─── Data to examine ───

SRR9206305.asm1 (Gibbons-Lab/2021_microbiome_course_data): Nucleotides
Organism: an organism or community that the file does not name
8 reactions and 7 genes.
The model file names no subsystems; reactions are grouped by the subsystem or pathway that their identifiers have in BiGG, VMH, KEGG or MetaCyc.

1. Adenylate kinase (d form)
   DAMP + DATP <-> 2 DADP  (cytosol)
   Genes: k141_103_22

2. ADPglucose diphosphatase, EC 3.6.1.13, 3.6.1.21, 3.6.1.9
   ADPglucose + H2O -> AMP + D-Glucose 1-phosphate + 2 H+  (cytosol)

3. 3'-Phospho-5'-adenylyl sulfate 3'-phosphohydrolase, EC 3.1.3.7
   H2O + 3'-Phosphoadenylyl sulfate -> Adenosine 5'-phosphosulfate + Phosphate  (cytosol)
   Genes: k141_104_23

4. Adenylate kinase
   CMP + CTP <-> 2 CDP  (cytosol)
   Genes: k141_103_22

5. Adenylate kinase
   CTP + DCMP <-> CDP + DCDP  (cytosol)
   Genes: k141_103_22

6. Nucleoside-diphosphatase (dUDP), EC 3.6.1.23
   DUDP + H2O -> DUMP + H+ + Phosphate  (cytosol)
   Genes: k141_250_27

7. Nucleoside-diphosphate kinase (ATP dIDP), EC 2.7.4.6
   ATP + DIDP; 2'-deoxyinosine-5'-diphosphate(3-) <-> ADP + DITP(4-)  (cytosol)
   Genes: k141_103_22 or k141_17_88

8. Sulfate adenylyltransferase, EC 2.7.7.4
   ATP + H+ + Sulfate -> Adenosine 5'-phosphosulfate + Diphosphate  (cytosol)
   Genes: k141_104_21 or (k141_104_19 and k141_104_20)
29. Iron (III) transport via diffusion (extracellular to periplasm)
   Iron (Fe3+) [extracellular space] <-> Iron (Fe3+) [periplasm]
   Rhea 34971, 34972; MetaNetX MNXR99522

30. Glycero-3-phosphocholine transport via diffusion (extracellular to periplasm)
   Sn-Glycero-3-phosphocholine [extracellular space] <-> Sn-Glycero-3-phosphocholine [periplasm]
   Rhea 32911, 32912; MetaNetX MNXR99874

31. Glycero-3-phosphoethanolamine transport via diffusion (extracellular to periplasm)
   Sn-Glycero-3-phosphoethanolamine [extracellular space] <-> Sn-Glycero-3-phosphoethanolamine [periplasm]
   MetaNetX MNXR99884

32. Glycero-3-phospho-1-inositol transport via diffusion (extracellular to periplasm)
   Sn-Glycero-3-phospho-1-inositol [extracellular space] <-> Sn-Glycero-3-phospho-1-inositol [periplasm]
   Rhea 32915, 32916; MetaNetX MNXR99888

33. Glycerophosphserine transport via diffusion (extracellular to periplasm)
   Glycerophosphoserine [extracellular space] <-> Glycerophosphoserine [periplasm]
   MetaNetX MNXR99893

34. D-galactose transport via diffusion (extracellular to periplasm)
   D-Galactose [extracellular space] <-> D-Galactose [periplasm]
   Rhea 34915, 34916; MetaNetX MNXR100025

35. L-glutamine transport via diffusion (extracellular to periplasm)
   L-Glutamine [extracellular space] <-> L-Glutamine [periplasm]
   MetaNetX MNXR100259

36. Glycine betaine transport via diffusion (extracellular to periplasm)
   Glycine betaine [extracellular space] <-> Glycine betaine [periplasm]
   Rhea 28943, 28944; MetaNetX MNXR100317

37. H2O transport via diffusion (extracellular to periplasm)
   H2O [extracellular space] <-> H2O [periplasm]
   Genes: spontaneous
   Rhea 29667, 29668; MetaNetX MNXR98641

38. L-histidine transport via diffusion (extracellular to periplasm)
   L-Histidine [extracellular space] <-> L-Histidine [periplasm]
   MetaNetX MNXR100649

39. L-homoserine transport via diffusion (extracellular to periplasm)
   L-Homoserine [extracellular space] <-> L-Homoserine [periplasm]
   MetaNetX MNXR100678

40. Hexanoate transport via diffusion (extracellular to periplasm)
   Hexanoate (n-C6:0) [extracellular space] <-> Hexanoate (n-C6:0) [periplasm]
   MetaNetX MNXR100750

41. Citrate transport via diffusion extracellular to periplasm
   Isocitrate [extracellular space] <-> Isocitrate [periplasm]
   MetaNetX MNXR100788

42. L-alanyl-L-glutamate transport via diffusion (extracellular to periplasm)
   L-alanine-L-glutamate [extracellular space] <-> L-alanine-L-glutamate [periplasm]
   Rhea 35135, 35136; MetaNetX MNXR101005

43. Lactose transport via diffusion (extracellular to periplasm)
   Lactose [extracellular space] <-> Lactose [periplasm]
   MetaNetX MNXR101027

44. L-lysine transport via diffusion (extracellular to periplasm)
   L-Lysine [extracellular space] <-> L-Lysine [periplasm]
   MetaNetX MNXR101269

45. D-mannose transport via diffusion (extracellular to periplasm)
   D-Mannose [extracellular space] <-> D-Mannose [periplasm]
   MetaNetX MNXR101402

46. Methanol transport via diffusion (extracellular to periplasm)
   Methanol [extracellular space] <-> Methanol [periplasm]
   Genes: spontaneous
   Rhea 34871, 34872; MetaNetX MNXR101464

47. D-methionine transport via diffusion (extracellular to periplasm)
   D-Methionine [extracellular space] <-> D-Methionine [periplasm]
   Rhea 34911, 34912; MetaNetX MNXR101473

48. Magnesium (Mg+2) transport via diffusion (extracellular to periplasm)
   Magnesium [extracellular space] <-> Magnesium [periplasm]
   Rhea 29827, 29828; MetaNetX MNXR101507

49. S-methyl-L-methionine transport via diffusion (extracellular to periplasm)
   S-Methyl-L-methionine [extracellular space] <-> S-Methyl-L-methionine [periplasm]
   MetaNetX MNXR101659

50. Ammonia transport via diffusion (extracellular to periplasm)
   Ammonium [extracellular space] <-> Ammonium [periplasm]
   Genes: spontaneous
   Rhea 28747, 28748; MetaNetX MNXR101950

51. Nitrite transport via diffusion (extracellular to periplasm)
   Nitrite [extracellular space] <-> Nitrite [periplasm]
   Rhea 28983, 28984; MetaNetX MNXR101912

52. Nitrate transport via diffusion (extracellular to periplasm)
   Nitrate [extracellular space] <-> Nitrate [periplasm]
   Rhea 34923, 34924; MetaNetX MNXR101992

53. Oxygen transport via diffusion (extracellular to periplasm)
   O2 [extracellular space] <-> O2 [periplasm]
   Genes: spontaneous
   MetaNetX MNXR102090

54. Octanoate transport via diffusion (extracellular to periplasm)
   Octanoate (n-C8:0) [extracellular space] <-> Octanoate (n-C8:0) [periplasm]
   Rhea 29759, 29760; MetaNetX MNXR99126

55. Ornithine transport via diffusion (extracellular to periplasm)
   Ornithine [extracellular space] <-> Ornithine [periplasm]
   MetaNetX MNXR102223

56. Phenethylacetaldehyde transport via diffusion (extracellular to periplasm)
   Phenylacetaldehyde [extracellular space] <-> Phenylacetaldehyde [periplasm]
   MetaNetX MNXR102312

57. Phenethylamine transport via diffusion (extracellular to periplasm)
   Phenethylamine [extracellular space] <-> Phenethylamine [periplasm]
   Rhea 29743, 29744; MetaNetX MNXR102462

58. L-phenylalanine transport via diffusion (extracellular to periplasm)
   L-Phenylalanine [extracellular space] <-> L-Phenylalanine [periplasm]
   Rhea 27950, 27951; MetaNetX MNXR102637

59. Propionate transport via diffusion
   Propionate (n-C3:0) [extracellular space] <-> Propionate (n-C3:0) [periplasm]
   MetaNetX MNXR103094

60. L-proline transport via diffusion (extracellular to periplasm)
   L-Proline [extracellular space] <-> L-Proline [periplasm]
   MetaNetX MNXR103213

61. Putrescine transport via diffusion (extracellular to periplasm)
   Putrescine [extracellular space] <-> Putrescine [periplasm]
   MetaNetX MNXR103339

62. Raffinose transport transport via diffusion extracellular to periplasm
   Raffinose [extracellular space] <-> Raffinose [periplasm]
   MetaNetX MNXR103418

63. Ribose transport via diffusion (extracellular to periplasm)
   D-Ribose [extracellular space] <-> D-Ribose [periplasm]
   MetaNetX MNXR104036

───

■ Problem details ■
Write out exactly the lines above from the line with "Ammonium [extracellular space]" through the line with "52. Nitrate transport", both of them included, and leave out all other lines.

■ Answer section ■
   Ammonium [extracellular space] <-> Ammonium [periplasm]
   Genes: spontaneous
   Rhea 28747, 28748; MetaNetX MNXR101950

51. Nitrite transport via diffusion (extracellular to periplasm)
   Nitrite [extracellular space] <-> Nitrite [periplasm]
   Rhea 28983, 28984; MetaNetX MNXR101912

52. Nitrate transport via diffusion (extracellular to periplasm)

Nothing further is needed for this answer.